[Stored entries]
◆ ◆ ◆ ◆ ◆

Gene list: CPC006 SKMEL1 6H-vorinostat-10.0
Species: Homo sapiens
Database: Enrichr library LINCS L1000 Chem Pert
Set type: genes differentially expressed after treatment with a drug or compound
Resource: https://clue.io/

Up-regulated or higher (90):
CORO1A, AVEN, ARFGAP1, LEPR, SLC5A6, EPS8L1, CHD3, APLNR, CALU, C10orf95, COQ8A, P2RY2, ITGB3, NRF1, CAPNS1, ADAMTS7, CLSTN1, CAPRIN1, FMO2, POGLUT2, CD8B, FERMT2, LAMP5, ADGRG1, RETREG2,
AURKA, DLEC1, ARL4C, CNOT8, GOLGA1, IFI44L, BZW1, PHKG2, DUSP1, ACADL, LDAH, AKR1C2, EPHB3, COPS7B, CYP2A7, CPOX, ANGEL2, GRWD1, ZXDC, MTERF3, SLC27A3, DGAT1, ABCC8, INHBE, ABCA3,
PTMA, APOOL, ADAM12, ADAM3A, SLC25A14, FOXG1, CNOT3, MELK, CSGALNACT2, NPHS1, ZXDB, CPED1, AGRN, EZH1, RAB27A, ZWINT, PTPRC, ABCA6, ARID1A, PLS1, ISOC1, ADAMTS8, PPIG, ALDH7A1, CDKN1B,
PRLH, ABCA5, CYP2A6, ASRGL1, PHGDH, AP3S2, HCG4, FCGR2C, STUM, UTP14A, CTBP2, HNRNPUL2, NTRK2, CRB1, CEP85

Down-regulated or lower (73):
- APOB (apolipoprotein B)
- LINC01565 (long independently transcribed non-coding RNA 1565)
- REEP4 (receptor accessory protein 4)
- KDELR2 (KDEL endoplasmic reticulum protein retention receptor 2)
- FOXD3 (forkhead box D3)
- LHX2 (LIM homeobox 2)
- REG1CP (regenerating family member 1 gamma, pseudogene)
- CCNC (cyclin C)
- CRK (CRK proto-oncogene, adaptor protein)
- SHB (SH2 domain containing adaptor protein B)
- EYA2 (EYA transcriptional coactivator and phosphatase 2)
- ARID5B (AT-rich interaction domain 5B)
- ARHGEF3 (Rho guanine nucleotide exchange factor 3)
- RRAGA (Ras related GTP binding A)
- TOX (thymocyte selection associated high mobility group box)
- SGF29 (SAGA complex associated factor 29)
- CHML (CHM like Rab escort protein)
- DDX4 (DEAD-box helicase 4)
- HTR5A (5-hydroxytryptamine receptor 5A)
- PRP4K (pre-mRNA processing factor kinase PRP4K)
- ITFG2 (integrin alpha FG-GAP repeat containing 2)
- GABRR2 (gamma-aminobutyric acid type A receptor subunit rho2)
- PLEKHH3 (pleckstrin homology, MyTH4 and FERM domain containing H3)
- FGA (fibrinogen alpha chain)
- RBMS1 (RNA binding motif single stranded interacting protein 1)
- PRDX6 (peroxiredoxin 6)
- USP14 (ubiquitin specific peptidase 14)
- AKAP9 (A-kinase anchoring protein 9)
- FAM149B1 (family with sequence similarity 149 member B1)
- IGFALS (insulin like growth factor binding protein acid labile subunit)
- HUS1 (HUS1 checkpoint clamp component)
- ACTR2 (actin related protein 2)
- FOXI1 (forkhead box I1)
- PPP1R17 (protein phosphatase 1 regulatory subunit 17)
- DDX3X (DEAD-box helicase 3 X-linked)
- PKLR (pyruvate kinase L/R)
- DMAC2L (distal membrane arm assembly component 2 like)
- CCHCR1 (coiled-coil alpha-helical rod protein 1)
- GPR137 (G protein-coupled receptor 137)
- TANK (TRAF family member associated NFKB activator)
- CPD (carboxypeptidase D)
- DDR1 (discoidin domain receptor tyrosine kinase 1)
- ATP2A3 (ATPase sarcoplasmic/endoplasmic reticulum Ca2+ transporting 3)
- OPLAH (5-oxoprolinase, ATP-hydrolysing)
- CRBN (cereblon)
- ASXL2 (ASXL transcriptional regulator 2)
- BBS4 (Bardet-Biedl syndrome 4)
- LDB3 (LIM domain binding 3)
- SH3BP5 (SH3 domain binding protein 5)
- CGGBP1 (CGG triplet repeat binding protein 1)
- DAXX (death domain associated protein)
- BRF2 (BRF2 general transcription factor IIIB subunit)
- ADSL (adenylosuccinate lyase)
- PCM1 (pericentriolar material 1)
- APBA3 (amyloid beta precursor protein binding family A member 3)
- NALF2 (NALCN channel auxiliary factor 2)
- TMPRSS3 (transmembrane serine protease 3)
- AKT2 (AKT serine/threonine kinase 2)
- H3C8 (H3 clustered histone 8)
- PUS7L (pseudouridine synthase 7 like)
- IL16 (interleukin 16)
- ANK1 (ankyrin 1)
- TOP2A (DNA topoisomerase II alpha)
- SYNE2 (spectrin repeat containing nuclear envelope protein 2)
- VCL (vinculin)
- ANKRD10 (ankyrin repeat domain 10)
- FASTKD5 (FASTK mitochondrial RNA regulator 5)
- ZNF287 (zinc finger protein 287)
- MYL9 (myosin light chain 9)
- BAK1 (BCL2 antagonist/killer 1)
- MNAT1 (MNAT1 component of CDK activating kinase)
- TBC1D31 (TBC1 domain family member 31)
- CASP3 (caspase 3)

◆ ◆ ◆ ◆ ◆

=== WORK REQUIRED ===
Of the entries above, transcribe exactly those lines that fall between the line containing "- IGFALS (insulin" and the line containing "- BRF2 (BRF2", together with those two lines.

=== EXERCISE OUTPUT ===
- IGFALS (insulin like growth factor binding protein acid labile subunit)
- HUS1 (HUS1 checkpoint clamp component)
- ACTR2 (actin related protein 2)
- FOXI1 (forkhead box I1)
- PPP1R17 (protein phosphatase 1 regulatory subunit 17)
- DDX3X (DEAD-box helicase 3 X-linked)
- PKLR (pyruvate kinase L/R)
- DMAC2L (distal membrane arm assembly component 2 like)
- CCHCR1 (coiled-coil alpha-helical rod protein 1)
- GPR137 (G protein-coupled receptor 137)
- TANK (TRAF family member associated NFKB activator)
- CPD (carboxypeptidase D)
- DDR1 (discoidin domain receptor tyrosine kinase 1)
- ATP2A3 (ATPase sarcoplasmic/endoplasmic reticulum Ca2+ transporting 3)
- OPLAH (5-oxoprolinase, ATP-hydrolysing)
- CRBN (cereblon)
- ASXL2 (ASXL transcriptional regulator 2)
- BBS4 (Bardet-Biedl syndrome 4)
- LDB3 (LIM domain binding 3)
- SH3BP5 (SH3 domain binding protein 5)
- CGGBP1 (CGG triplet repeat binding protein 1)
- DAXX (death domain associated protein)
- BRF2 (BRF2 general transcription factor IIIB subunit)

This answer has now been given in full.